The Paradigm and Assumption Examination framework (T9) handles the case where the question is whether the frame itself — the worldview, the paradigm, the foundational assumptions — should be examined or replaced, not merely whether claims within the frame are true. Most analytical machinery operates within a frame; T9 is the framework that steps outside it. The user is wrestling with one of three situations: a single consensus or position whose foundational assumptions need to be surfaced (paradigm-suspension); two or more frames each applying to the same situation that need to be compared on their own terms (frame-comparison); or a full landscape of worldviews that need to be cartographed including their irreducible incommensurabilities (worldview-cartography). T9 is the framework that takes worldview commitments seriously as objects of analysis rather than as background noise.

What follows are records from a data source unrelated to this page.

PAS chr2-1 0280 OG M1 M8 GLNG Golgi N linked glycosylation III sec MPoLII complex | 12 GDP-D-mannose + PAS_chr2-1_0280_OG_M1_M8_GNG_G2 -> 12 GDP + PAS_chr2-1_0280_OG_M1_M8_GNG_G3 | Golgi | - | - | -
PAS chr2-1 0280 OG M1 M8 GLNG Golgi N linked glycosylation II sec Mnn2pA complex | 0.4 GDP-D-mannose + PAS_chr2-1_0280_OG_M1_M8_GNG_G3 -> 0.4 GDP + PAS_chr2-1_0280_OG_M1_M8_GNG_G4 | Golgi | - | - | -
PAS chr2-1 0280 OG M1 M8 GNG G4 GLOG Golgi O linked manosylation I sec KTR complex | 2 GDP-D-mannose + PAS_chr2-1_0280_OG_M1_M8_GNG_G4 -> 2 GDP + PAS_chr2-1_0280_OG_M1_M8_GNG_G4_GOG_G1 | Golgi | - | - | -
PAS_chr2-1_0280_OG_M1_M8_GNG_G4_GOG_G1 Mature | PAS_chr2-1_0280_OG_M1_M8_GNG_G4_GOG_G1 -> PAS_chr2-1_0280_OG_M1_M8_GNG_G4_GOG_G1_mature | Golgi | - | - | -
PAS chr2-1 0280 OG M1 M8 GLNG Golgi N linked glycosylation II sec Mnn2pB complex | 0.4 GDP-D-mannose + PAS_chr2-1_0280_OG_M1_M8_GNG_G3 -> 0.4 GDP + PAS_chr2-1_0280_OG_M1_M8_GNG_G4 | Golgi | - | - | -
PAS chr2-1 0280 OG M1 M8 GLNG Golgi N linked glycosylation II sec Mnn2pC complex | 0.4 GDP-D-mannose + PAS_chr2-1_0280_OG_M1_M8_GNG_G3 -> 0.4 GDP + PAS_chr2-1_0280_OG_M1_M8_GNG_G4 | Golgi | - | - | -
PAS chr2-1 0303 ERAD misfold sec Kar2p complex | 11 ATP + 11 H2O + PAS_chr2-1_0303 -> 11 ADP + 11 Phosphate + 11 H+ + PAS_chr2-1_0303_misf | endoplasmic reticulum | - | - | -
PAS_chr2-1_0303_ERAD2B | PAS_chr2-1_0303_misf -> PAS_chr2-1_0303_misf_G1 | endoplasmic reticulum | - | - | -
PAS_chr2-1_0303_ER no real function3 | PAS_chr2-1_0303_misf_G1 -> PAS_chr2-1_0303_misf_G2 | endoplasmic reticulum | - | - | -
PAS_chr2-1_0303_ER no real function4 | PAS_chr2-1_0303_misf_G2 -> PAS_chr2-1_0303_misf_G3 | endoplasmic reticulum | - | - | -
PAS chr2-1 0303 GPImisfoldII | PAS_chr2-1_0303_misf_G3 -> PAS_chr2-1_0303_misf_G4 | endoplasmic reticulum | - | - | -
PAS chr2-1 0303 sec Ubc6p Ubc7p Hrd1p Hrd3p Der1p complex | PAS_chr2-1_0303_misf_G4 -> PAS_chr2-1_0303_misf_G5 | endoplasmic reticulum | - | - | -
PAS_chr2-1_0303_ERADM2_sec_Ubc6p_Ubc7p_Doa10p_complex | PAS_chr2-1_0303_misf_G4 -> PAS_chr2-1_0303_misf_G5 | endoplasmic reticulum | - | - | -
PAS_chr2-1_0303_cycle_accumulation | PAS_chr2-1_0303_misf -> PAS_chr2-1_0303_misf2 | endoplasmic reticulum | - | - | -
PAS chr2-1 0303 cycle accumulation sec acc kar2p complex | 110 ATP + 110 H2O + PAS_chr2-1_0303_misf2 -> 110 ADP + 110 Phosphate + 110 H+ + PAS_chr2-1_0303_misfolding_acc | endoplasmic reticulum | - | - | -
PAS chr2-1 0303 ERAD sec Dsk2p Rad23p Uba1p complex | PAS_chr2-1_0303_misf_G6 -> PAS_chr2-1_0303_misfolding | cytoplasm | - | - | -
PAS_chr2-1_0303_degradation_misfolding_c | PAS_chr2-1_0303_misfolding -> PAS_chr2-1_0303_subunit | cytoplasm | - | - | -
r_PAS_chr2-1_0303_subunit_degradation | 566 H2O + 566 ATP + PAS_chr2-1_0303_subunit -> 566 H+ + 566 Phosphate + 11 L-Glutamine + 22 L-Glutamate + 566 ADP + 12 L-Methionine + 25 L-Serine + 27 L-Alanine + 17 L-Aspartate + 28 Glycine + 16 L-Asparagine + 17 L-Arginine + 4 L-Tryptophan + 24 L-Phenylalanine + 26 L-Lysine + 15 L-Tyrosine + 31 L-Threonine + 7 L-Cysteine + 36 L-Leucine + 19 L-Histidine + 41 L-Valine + 19 L-Proline + 40 L-Isoleucine | cytoplasm | - | - | -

The framework runs three modes ordered along a stance axis. Paradigm Suspension is the lightest atomic mode — a stance-suspending pass on a single consensus or position, surfacing its foundational assumptions as testable propositions, separating observational evidence from interpretive evidence, assessing which assumptions are load-bearing, and generating alternative interpretations grounded in evidence. Frame Comparison is the descriptive multi-frame mode — at least two named frames each applying to the same situation, each articulated on its own terms with symmetric depth, core conceptual metaphors surfaced (Lakoff-style), what each frame makes visible paired with what each obscures, and cross-frame translation difficulties honored. Worldview Cartography is the molecular mode — paradigm-suspension + frame-comparison + dialectical analysis as synthesis stage, producing a paradigm inventory, cross-paradigm tension surfacing, and cartography that distinguishes synthetic positions from residual incommensurabilities.

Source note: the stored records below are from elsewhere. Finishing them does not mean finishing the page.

## Fatty acid biosynthesis, elongation (module M00083, complete in this genome)
(1) Acetyl-[acyl-carrier protein] + Malonyl-[acyl-carrier protein] <=> Acetoacetyl-[acp]. Acetyl-[acyl-carrier protein] + Malonyl-[acyl-carrier protein] <=> Acetoacetyl-[acp] + CO2 + Acyl-carrier protein (R04355, EC 2.3.1.179). Catalysed by 3-oxoacyl-[acyl-carrier-protein] synthase II: U712_05825.
(2) Acetoacetyl-[acp] <=> (3R)-3-Hydroxybutanoyl-[acyl-carrier protein]. (3R)-3-Hydroxybutanoyl-[acyl-carrier protein] + NADP+ <=> Acetoacetyl-[acp] + NADPH + H+ (R04533, EC 1.1.1.100). Catalysed by 3-oxoacyl-[acyl-carrier protein] reductase: U712_06200, U712_08365, U712_08850, U712_14590, U712_16815.
(3) (3R)-3-Hydroxybutanoyl-[acyl-carrier protein] <=> But-2-enoyl-[acyl-carrier protein]. (3R)-3-Hydroxybutanoyl-[acyl-carrier protein] <=> But-2-enoyl-[acyl-carrier protein] + H2O (R04428, EC 4.2.1.59). Catalysed by 3-hydroxyacyl-[acyl-carrier-protein] dehydratase: U712_18275.
(4) But-2-enoyl-[acyl-carrier protein] <=> Butyryl-[acp]. Butyryl-[acp] + NAD+ <=> But-2-enoyl-[acyl-carrier protein] + NADH + H+ (R04429, EC 1.3.1.9). Catalysed by enoyl-[acyl-carrier protein] reductase I: U712_06030. Alternatively: Butyryl-[acp] + NADP+ <=> But-2-enoyl-[acyl-carrier protein] + NADPH + H+ (R04430, EC 1.3.1.10, 1.3.1.104). Catalysed by enoyl-[acyl-carrier protein] reductase I: U712_06030; enoyl-[acyl-carrier protein] reductase III: U712_04400.
(5) Butyryl-[acp] + Malonyl-[acyl-carrier protein] <=> 3-Oxohexanoyl-[acp]. Butyryl-[acp] + Malonyl-[acyl-carrier protein] <=> 3-Oxohexanoyl-[acp] + CO2 + Acyl-carrier protein (R04952, EC 2.3.1.179). Catalysed by 3-oxoacyl-[acyl-carrier-protein] synthase II: U712_05825.
(6) 3-Oxohexanoyl-[acp] <=> (3R)-3-Hydroxyhexanoyl-[acyl-carrier protein]. (3R)-3-Hydroxyhexanoyl-[acyl-carrier protein] + NADP+ <=> 3-Oxohexanoyl-[acp] + NADPH + H+ (R04953, EC 1.1.1.100). Catalysed by 3-oxoacyl-[acyl-carrier protein] reductase: U712_06200, U712_08365, U712_08850, U712_14590, U712_16815.
(7) (3R)-3-Hydroxyhexanoyl-[acyl-carrier protein] <=> trans-Hex-2-enoyl-[acp]. (3R)-3-Hydroxyhexanoyl-[acyl-carrier protein] <=> trans-Hex-2-enoyl-[acp] + H2O (R04954, EC 4.2.1.59). Catalysed by 3-hydroxyacyl-[acyl-carrier-protein] dehydratase: U712_18275.
(8) trans-Hex-2-enoyl-[acp] <=> Hexanoyl-[acp]. Hexanoyl-[acp] + NAD+ <=> trans-Hex-2-enoyl-[acp] + NADH + H+ (R04955, EC 1.3.1.9). Catalysed by enoyl-[acyl-carrier protein] reductase I: U712_06030. Alternatively: Hexanoyl-[acp] + NADP+ <=> trans-Hex-2-enoyl-[acp] + NADPH + H+ (R04956, EC 1.3.1.10, 1.3.1.104). Catalysed by enoyl-[acyl-carrier protein] reductase I: U712_06030; enoyl-[acyl-carrier protein] reductase III: U712_04400.
(9) Hexanoyl-[acp] + Malonyl-[acyl-carrier protein] <=> 3-Oxooctanoyl-[acp]. Hexanoyl-[acp] + Malonyl-[acyl-carrier protein] <=> 3-Oxooctanoyl-[acp] + CO2 + Acyl-carrier protein (R04957, EC 2.3.1.179). Catalysed by 3-oxoacyl-[acyl-carrier-protein] synthase II: U712_05825.
(10) 3-Oxooctanoyl-[acp] <=> (3R)-3-Hydroxyoctanoyl-[acyl-carrier protein]. (3R)-3-Hydroxyoctanoyl-[acyl-carrier protein] + NADP+ <=> 3-Oxooctanoyl-[acp] + NADPH + H+ (R04536, EC 1.1.1.100). Catalysed by 3-oxoacyl-[acyl-carrier protein] reductase: U712_06200, U712_08365, U712_08850, U712_14590, U712_16815.
(11) (3R)-3-Hydroxyoctanoyl-[acyl-carrier protein] <=> trans-Oct-2-enoyl-[acp]. (3R)-3-Hydroxyoctanoyl-[acyl-carrier protein] <=> trans-Oct-2-enoyl-[acp] + H2O (R04537, EC 4.2.1.59). Catalysed by 3-hydroxyacyl-[acyl-carrier-protein] dehydratase: U712_18275.
(12) trans-Oct-2-enoyl-[acp] <=> Octanoyl-[acp]. Octanoyl-[acp] + NAD+ <=> trans-Oct-2-enoyl-[acp] + NADH + H+ (R04958, EC 1.3.1.9). Catalysed by enoyl-[acyl-carrier protein] reductase I: U712_06030. Alternatively: Octanoyl-[acp] + NADP+ <=> trans-Oct-2-enoyl-[acp] + NADPH + H+ (R04959, EC 1.3.1.10, 1.3.1.104). Catalysed by enoyl-[acyl-carrier protein] reductase I: U712_06030; enoyl-[acyl-carrier protein] reductase III: U712_04400.
(13) Octanoyl-[acp] + Malonyl-[acyl-carrier protein] <=> 3-Oxodecanoyl-[acp]. Octanoyl-[acp] + Malonyl-[acyl-carrier protein] <=> 3-Oxodecanoyl-[acp] + CO2 + Acyl-carrier protein (R04960, EC 2.3.1.179). Catalysed by 3-oxoacyl-[acyl-carrier-protein] synthase II: U712_05825.
(14) 3-Oxodecanoyl-[acp] <=> (3R)-3-Hydroxydecanoyl-[acyl-carrier protein]. (3R)-3-Hydroxydecanoyl-[acyl-carrier protein] + NADP+ <=> 3-Oxodecanoyl-[acp] + NADPH (R04534, EC 1.1.1.100). Catalysed by 3-oxoacyl-[acyl-carrier protein] reductase: U712_06200, U712_08365, U712_08850, U712_14590, U712_16815.
(15) (3R)-3-Hydroxydecanoyl-[acyl-carrier protein] <=> trans-Dec-2-enoyl-[acp]. (3R)-3-Hydroxydecanoyl-[acyl-carrier protein] <=> trans-Dec-2-enoyl-[acp] + H2O (R04535, EC 4.2.1.59). Catalysed by 3-hydroxyacyl-[acyl-carrier-protein] dehydratase: U712_18275.
(16) trans-Dec-2-enoyl-[acp] <=> Decanoyl-[acp]. Decanoyl-[acp] + NAD+ <=> trans-Dec-2-enoyl-[acp] + NADH + H+ (R04961, EC 1.3.1.9). Catalysed by enoyl-[acyl-carrier protein] reductase I: U712_06030. Alternatively: Decanoyl-[acp] + NADP+ <=> trans-Dec-2-enoyl-[acp] + NADPH + H+ (R04962, EC 1.3.1.10, 1.3.1.104). Catalysed by enoyl-[acyl-carrier protein] reductase I: U712_06030; enoyl-[acyl-carrier protein] reductase III: U712_04400.
(17) Decanoyl-[acp] + Malonyl-[acyl-carrier protein] <=> 3-Oxododecanoyl-[acp]. Decanoyl-[acp] + Malonyl-[acyl-carrier protein] <=> 3-Oxododecanoyl-[acp] + CO2 + Acyl-carrier protein (R04963, EC 2.3.1.179). Catalysed by 3-oxoacyl-[acyl-carrier-protein] synthase II: U712_05825.
(18) 3-Oxododecanoyl-[acp] <=> (3R)-3-Hydroxydodecanoyl-[acyl-carrier protein]. (3R)-3-Hydroxydodecanoyl-[acyl-carrier protein] + NADP+ <=> 3-Oxododecanoyl-[acp] + NADPH + H+ (R04964, EC 1.1.1.100). Catalysed by 3-oxoacyl-[acyl-carrier protein] reductase: U712_06200, U712_08365, U712_08850, U712_14590, U712_16815.
(19) (3R)-3-Hydroxydodecanoyl-[acyl-carrier protein] <=> trans-Dodec-2-enoyl-[acp]. (3R)-3-Hydroxydodecanoyl-[acyl-carrier protein] <=> trans-Dodec-2-enoyl-[acp] + H2O (R04965, EC 4.2.1.59). Catalysed by 3-hydroxyacyl-[acyl-carrier-protein] dehydratase: U712_18275.
(20) trans-Dodec-2-enoyl-[acp] <=> Dodecanoyl-[acyl-carrier protein]. Dodecanoyl-[acyl-carrier protein] + NAD+ <=> trans-Dodec-2-enoyl-[acp] + NADH + H+ (R04724, EC 1.3.1.9). Catalysed by enoyl-[acyl-carrier protein] reductase I: U712_06030. Alternatively: Dodecanoyl-[acyl-carrier protein] + NADP+ <=> trans-Dodec-2-enoyl-[acp] + NADPH + H+ (R04725, EC 1.3.1.10, 1.3.1.104). Catalysed by enoyl-[acyl-carrier protein] reductase I: U712_06030; enoyl-[acyl-carrier protein] reductase III: U712_04400.
(21) Dodecanoyl-[acyl-carrier protein] + Malonyl-[acyl-carrier protein] <=> 3-Oxotetradecanoyl-[acp]. Dodecanoyl-[acyl-carrier protein] + Malonyl-[acyl-carrier protein] <=> 3-Oxotetradecanoyl-[acp] + CO2 + Acyl-carrier protein (R04726, EC 2.3.1.179). Catalysed by 3-oxoacyl-[acyl-carrier-protein] synthase II: U712_05825.
(22) 3-Oxotetradecanoyl-[acp] <=> (3R)-3-Hydroxytetradecanoyl-[acyl-carrier protein]. (3R)-3-Hydroxytetradecanoyl-[acyl-carrier protein] + NADP+ <=> 3-Oxotetradecanoyl-[acp] + NADPH + H+ (R04566, EC 1.1.1.100). Catalysed by 3-oxoacyl-[acyl-carrier protein] reductase: U712_06200, U712_08365, U712_08850, U712_14590, U712_16815.
(23) (3R)-3-Hydroxytetradecanoyl-[acyl-carrier protein] <=> trans-Tetradec-2-enoyl-[acp]. (3R)-3-Hydroxytetradecanoyl-[acyl-carrier protein] <=> trans-Tetradec-2-enoyl-[acp] + H2O (R04568, EC 4.2.1.59). Catalysed by 3-hydroxyacyl-[acyl-carrier-protein] dehydratase: U712_18275.
(24) trans-Tetradec-2-enoyl-[acp] <=> Tetradecanoyl-[acp]. Tetradecanoyl-[acp] + NAD+ <=> trans-Tetradec-2-enoyl-[acp] + NADH + H+ (R04966, EC 1.3.1.9). Catalysed by enoyl-[acyl-carrier protein] reductase I: U712_06030. Alternatively: Tetradecanoyl-[acp] + NADP+ <=> trans-Tetradec-2-enoyl-[acp] + NADPH + H+ (R04967, EC 1.3.1.10, 1.3.1.104). Catalysed by enoyl-[acyl-carrier protein] reductase I: U712_06030; enoyl-[acyl-carrier protein] reductase III: U712_04400.
(25) Tetradecanoyl-[acp] + Malonyl-[acyl-carrier protein] <=> 3-Oxohexadecanoyl-[acp]. Tetradecanoyl-[acp] + Malonyl-[acyl-carrier protein] <=> 3-Oxohexadecanoyl-[acp] + CO2 + Acyl-carrier protein (R04968, EC 2.3.1.179). Catalysed by 3-oxoacyl-[acyl-carrier-protein] synthase II: U712_05825.
(26) 3-Oxohexadecanoyl-[acp] <=> (3R)-3-Hydroxypalmitoyl-[acyl-carrier protein]. (3R)-3-Hydroxypalmitoyl-[acyl-carrier protein] + NADP+ <=> 3-Oxohexadecanoyl-[acp] + NADPH + H+ (R04543, EC 1.1.1.100). Catalysed by 3-oxoacyl-[acyl-carrier protein] reductase: U712_06200, U712_08365, U712_08850, U712_14590, U712_16815.
(27) (3R)-3-Hydroxypalmitoyl-[acyl-carrier protein] <=> trans-Hexadec-2-enoyl-[acp]. (3R)-3-Hydroxypalmitoyl-[acyl-carrier protein] <=> trans-Hexadec-2-enoyl-[acp] + H2O (R04544, EC 4.2.1.59). Catalysed by 3-hydroxyacyl-[acyl-carrier-protein] dehydratase: U712_18275.
(28) trans-Hexadec-2-enoyl-[acp] <=> Hexadecanoyl-[acp]. Hexadecanoyl-[acp] + NAD+ <=> trans-Hexadec-2-enoyl-[acp] + NADH + H+ (R04969, EC 1.3.1.9). Catalysed by enoyl-[acyl-carrier protein] reductase I: U712_06030. Alternatively: Hexadecanoyl-[acp] + NADP+ <=> trans-Hexadec-2-enoyl-[acp] + NADPH + H+ (R04970, EC 1.3.1.10, 1.3.1.104). Catalysed by enoyl-[acyl-carrier protein] reductase I: U712_06030; enoyl-[acyl-carrier protein] reductase III: U712_04400.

The framework’s load-bearing intellectual content is the Einstein guard rail, the observational-vs-interpretive evidence separation, and the irreducibility honoring discipline. The Einstein guard rail says push back against authority, never against observation — paradigm examination must not become contrarian rejection of empirical data. The evidence separation refuses the conflation that makes paradigm critique slip into either dogmatism or naive empiricism; the same evidentiary standard must be applied to consensus and alternative. The irreducibility discipline (in frame-comparison and worldview-cartography) refuses the temptation to translate one frame into another’s vocabulary when such translation distorts. Some incommensurabilities are real; the cartography honors them rather than collapsing them into forced consensus.

The framework resists four patterns. Assumption-as-conclusion where foundational assumptions are smuggled in as established — counteracted by the testable-proposition discipline. Asymmetric evidence standard — counteracted by symmetric application across consensus and alternatives. False equivalence where every alternative is treated as analytically respectable regardless of evidentiary standing — counteracted by the grounded-in-evidence requirement. The contrarianism trap where rejecting the consensus is treated as the analytical achievement — counteracted by the Einstein guard rail.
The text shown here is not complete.